Collection entries:
^^^^^^^^^^^^^^^^
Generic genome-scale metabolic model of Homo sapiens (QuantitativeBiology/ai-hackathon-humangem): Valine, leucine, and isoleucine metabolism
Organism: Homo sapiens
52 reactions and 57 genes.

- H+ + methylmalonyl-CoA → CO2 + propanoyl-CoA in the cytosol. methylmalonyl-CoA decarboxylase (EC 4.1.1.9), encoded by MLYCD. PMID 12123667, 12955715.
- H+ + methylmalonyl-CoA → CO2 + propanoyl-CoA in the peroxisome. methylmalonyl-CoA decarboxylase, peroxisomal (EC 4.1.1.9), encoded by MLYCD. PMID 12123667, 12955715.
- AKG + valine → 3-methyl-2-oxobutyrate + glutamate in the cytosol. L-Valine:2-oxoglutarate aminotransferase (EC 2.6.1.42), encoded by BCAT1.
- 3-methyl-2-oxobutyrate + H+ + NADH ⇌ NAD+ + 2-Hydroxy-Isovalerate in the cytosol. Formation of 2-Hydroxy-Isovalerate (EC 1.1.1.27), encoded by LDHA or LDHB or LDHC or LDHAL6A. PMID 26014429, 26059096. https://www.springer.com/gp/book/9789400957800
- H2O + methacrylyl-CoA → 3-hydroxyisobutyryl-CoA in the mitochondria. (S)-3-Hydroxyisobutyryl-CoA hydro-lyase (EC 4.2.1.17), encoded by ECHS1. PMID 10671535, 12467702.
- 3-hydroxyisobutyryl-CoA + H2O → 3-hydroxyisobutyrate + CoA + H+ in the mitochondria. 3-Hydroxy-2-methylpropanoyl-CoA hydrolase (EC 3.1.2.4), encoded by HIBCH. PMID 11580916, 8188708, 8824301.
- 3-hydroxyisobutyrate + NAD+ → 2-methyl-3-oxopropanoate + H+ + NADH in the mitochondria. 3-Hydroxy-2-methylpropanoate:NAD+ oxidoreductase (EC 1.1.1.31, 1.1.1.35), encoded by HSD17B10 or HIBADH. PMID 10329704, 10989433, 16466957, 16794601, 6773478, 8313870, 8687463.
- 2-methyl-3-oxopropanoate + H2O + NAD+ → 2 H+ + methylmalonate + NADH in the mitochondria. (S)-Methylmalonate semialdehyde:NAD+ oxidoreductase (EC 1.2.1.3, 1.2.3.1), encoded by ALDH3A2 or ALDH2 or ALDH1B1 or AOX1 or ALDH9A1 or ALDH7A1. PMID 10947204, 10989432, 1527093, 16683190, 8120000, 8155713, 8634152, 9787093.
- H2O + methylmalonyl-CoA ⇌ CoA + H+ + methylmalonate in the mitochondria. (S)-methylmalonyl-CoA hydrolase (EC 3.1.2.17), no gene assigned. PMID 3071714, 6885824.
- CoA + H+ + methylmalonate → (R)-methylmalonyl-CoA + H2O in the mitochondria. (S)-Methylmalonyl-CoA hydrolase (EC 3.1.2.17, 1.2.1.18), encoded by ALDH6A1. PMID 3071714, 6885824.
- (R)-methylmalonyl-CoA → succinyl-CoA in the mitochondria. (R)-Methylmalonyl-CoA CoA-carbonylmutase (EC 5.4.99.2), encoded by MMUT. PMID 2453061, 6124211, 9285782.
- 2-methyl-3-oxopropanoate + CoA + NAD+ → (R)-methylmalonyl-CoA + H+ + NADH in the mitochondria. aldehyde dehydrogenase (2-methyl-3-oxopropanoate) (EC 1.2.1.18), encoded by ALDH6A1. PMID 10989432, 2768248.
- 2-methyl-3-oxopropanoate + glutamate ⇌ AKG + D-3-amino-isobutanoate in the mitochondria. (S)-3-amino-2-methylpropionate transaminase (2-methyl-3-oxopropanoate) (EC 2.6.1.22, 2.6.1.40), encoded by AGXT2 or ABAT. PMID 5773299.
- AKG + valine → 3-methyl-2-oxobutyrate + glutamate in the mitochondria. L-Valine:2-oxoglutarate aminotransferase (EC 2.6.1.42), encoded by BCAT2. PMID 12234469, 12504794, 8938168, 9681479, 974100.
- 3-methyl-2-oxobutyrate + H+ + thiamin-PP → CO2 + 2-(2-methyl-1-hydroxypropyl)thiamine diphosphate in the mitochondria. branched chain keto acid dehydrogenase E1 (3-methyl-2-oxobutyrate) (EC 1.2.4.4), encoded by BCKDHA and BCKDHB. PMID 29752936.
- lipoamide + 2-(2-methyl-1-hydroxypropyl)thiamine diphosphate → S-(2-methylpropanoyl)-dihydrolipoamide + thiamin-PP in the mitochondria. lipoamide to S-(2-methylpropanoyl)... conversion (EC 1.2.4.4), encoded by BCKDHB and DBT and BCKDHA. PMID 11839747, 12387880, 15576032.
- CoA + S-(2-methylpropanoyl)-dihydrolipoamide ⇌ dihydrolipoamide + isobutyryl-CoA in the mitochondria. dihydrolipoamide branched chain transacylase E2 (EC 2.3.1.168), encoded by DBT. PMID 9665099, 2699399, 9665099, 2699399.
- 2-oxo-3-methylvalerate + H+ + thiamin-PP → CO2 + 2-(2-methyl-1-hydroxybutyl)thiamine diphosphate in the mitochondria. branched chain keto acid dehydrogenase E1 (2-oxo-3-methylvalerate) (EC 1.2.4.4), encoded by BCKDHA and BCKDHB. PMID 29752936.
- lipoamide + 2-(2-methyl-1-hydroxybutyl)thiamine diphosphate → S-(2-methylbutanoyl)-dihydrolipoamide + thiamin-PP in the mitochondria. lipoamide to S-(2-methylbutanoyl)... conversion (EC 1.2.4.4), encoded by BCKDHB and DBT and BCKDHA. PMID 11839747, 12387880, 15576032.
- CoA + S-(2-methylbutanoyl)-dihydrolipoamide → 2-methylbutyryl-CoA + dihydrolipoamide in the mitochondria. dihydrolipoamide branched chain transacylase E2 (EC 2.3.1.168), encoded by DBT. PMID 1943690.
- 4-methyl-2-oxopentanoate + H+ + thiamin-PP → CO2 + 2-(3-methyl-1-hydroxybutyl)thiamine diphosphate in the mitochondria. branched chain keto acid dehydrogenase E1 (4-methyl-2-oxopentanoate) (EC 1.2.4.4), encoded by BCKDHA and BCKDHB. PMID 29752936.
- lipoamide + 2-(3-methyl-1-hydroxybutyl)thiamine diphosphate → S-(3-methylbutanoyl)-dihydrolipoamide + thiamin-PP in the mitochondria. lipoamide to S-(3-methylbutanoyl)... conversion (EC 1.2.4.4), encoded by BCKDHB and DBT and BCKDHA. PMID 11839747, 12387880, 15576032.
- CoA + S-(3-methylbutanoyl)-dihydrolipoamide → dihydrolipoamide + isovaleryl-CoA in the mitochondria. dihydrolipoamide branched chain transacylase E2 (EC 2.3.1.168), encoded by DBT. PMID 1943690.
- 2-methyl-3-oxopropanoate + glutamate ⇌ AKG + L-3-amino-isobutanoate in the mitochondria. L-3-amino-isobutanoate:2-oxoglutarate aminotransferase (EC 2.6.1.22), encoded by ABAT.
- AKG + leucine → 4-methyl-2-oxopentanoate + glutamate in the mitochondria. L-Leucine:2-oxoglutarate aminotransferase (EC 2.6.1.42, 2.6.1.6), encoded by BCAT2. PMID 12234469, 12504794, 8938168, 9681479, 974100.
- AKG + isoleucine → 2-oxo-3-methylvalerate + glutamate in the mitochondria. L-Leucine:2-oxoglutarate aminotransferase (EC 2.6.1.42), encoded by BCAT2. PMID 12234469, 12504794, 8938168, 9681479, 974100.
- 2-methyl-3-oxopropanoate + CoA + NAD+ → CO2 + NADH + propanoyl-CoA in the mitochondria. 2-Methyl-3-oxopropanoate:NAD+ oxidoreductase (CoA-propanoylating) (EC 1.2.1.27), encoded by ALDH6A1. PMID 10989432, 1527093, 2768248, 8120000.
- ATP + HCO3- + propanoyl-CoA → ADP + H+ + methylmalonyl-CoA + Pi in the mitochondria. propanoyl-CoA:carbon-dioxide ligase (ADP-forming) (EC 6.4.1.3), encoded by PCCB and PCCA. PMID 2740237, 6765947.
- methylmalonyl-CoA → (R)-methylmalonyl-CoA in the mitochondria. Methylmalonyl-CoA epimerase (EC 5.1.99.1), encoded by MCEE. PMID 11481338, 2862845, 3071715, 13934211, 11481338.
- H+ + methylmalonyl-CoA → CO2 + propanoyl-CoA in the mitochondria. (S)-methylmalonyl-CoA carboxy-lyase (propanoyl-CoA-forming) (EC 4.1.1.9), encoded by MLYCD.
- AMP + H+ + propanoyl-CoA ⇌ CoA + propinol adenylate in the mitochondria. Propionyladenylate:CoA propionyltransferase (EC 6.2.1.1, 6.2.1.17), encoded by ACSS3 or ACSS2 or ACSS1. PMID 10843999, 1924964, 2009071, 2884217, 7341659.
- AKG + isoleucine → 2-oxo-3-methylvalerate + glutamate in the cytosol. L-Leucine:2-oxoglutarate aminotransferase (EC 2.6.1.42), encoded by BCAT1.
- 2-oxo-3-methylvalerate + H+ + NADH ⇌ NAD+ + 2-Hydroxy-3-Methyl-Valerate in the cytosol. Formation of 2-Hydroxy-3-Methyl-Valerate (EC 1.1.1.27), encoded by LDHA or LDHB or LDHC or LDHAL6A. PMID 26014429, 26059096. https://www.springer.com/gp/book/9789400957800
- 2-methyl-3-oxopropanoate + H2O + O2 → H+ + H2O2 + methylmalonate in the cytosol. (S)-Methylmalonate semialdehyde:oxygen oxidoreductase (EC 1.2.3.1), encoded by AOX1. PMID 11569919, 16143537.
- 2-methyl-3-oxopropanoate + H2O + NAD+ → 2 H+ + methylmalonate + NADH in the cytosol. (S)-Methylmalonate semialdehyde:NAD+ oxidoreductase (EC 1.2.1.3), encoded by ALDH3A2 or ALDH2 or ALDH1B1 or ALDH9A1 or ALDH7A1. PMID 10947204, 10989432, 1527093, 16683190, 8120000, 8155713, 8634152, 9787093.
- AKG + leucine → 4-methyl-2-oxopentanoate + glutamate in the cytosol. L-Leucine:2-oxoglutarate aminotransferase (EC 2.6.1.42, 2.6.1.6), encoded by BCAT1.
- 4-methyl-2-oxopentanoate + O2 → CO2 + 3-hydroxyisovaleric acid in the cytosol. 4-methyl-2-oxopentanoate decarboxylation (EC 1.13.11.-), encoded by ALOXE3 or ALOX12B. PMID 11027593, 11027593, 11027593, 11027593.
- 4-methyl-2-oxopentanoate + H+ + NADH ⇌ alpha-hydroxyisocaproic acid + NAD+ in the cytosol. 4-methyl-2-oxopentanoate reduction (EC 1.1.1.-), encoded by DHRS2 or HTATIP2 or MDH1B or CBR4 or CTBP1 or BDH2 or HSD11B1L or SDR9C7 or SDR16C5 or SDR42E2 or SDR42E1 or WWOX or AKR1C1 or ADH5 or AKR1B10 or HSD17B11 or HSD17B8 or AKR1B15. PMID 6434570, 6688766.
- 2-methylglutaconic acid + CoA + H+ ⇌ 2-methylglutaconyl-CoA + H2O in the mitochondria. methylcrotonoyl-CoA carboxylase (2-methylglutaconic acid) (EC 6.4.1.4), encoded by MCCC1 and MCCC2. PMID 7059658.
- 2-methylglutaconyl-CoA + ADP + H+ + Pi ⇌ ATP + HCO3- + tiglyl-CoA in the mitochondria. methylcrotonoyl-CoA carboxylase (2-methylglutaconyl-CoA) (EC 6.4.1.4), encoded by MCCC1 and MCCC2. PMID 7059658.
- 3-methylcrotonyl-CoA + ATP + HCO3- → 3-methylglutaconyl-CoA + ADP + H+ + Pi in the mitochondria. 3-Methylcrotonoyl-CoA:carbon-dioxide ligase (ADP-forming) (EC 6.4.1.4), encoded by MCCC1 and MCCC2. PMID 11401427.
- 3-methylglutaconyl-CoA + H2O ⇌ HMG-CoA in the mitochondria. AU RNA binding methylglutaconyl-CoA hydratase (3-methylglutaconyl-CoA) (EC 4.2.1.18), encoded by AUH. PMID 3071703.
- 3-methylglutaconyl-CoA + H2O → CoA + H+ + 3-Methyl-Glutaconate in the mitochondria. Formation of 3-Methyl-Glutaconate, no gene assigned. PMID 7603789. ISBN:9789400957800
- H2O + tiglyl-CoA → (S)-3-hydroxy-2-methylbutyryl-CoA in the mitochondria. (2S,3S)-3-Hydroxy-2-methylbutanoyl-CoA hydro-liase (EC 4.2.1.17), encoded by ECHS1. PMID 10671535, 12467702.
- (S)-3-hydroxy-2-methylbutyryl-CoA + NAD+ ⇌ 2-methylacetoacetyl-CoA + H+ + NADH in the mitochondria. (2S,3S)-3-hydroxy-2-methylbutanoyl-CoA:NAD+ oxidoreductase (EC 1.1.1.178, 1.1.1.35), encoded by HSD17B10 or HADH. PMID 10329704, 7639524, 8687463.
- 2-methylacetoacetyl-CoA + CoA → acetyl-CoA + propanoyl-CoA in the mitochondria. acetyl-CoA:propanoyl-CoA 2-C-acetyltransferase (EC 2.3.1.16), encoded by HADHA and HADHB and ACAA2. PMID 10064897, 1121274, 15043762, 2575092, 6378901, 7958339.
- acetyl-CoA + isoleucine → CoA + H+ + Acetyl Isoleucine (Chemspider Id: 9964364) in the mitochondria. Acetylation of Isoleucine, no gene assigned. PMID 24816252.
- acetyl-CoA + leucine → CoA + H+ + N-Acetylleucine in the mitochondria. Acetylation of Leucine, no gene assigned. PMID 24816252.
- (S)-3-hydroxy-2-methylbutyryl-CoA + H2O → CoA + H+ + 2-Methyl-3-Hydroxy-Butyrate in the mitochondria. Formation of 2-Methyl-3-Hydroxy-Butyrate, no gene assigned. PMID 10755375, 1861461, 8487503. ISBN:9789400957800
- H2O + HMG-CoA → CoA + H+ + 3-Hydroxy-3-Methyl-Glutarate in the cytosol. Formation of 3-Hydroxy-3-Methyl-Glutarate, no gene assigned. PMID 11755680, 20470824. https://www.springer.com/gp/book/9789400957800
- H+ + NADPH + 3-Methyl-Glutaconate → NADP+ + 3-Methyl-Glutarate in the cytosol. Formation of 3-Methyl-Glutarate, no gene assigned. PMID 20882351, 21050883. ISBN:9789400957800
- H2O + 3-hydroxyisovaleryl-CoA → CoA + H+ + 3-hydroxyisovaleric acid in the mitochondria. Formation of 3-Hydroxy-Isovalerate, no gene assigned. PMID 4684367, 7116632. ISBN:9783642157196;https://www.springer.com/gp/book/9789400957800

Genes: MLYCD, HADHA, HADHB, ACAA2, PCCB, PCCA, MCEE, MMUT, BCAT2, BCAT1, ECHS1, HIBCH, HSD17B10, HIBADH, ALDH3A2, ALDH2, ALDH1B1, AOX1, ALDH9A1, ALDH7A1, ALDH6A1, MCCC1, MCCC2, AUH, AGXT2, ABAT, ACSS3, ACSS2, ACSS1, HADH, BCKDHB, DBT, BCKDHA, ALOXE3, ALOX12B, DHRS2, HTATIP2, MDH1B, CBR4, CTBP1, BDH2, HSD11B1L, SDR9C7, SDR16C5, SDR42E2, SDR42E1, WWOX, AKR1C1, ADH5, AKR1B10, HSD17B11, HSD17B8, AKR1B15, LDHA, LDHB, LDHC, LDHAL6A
^^^^^^^^^^^^^^^^
Above are the lines; repeat exactly the ones from the line containing "- H2O + methacrylyl-CoA" down to the line containing "- H2O + methylmalonyl-CoA", both inclusive.

- H2O + methacrylyl-CoA → 3-hydroxyisobutyryl-CoA in the mitochondria. (S)-3-Hydroxyisobutyryl-CoA hydro-lyase (EC 4.2.1.17), encoded by ECHS1. PMID 10671535, 12467702.
- 3-hydroxyisobutyryl-CoA + H2O → 3-hydroxyisobutyrate + CoA + H+ in the mitochondria. 3-Hydroxy-2-methylpropanoyl-CoA hydrolase (EC 3.1.2.4), encoded by HIBCH. PMID 11580916, 8188708, 8824301.
- 3-hydroxyisobutyrate + NAD+ → 2-methyl-3-oxopropanoate + H+ + NADH in the mitochondria. 3-Hydroxy-2-methylpropanoate:NAD+ oxidoreductase (EC 1.1.1.31, 1.1.1.35), encoded by HSD17B10 or HIBADH. PMID 10329704, 10989433, 16466957, 16794601, 6773478, 8313870, 8687463.
- 2-methyl-3-oxopropanoate + H2O + NAD+ → 2 H+ + methylmalonate + NADH in the mitochondria. (S)-Methylmalonate semialdehyde:NAD+ oxidoreductase (EC 1.2.1.3, 1.2.3.1), encoded by ALDH3A2 or ALDH2 or ALDH1B1 or AOX1 or ALDH9A1 or ALDH7A1. PMID 10947204, 10989432, 1527093, 16683190, 8120000, 8155713, 8634152, 9787093.
- H2O + methylmalonyl-CoA ⇌ CoA + H+ + methylmalonate in the mitochondria. (S)-methylmalonyl-CoA hydrolase (EC 3.1.2.17), no gene assigned. PMID 3071714, 6885824.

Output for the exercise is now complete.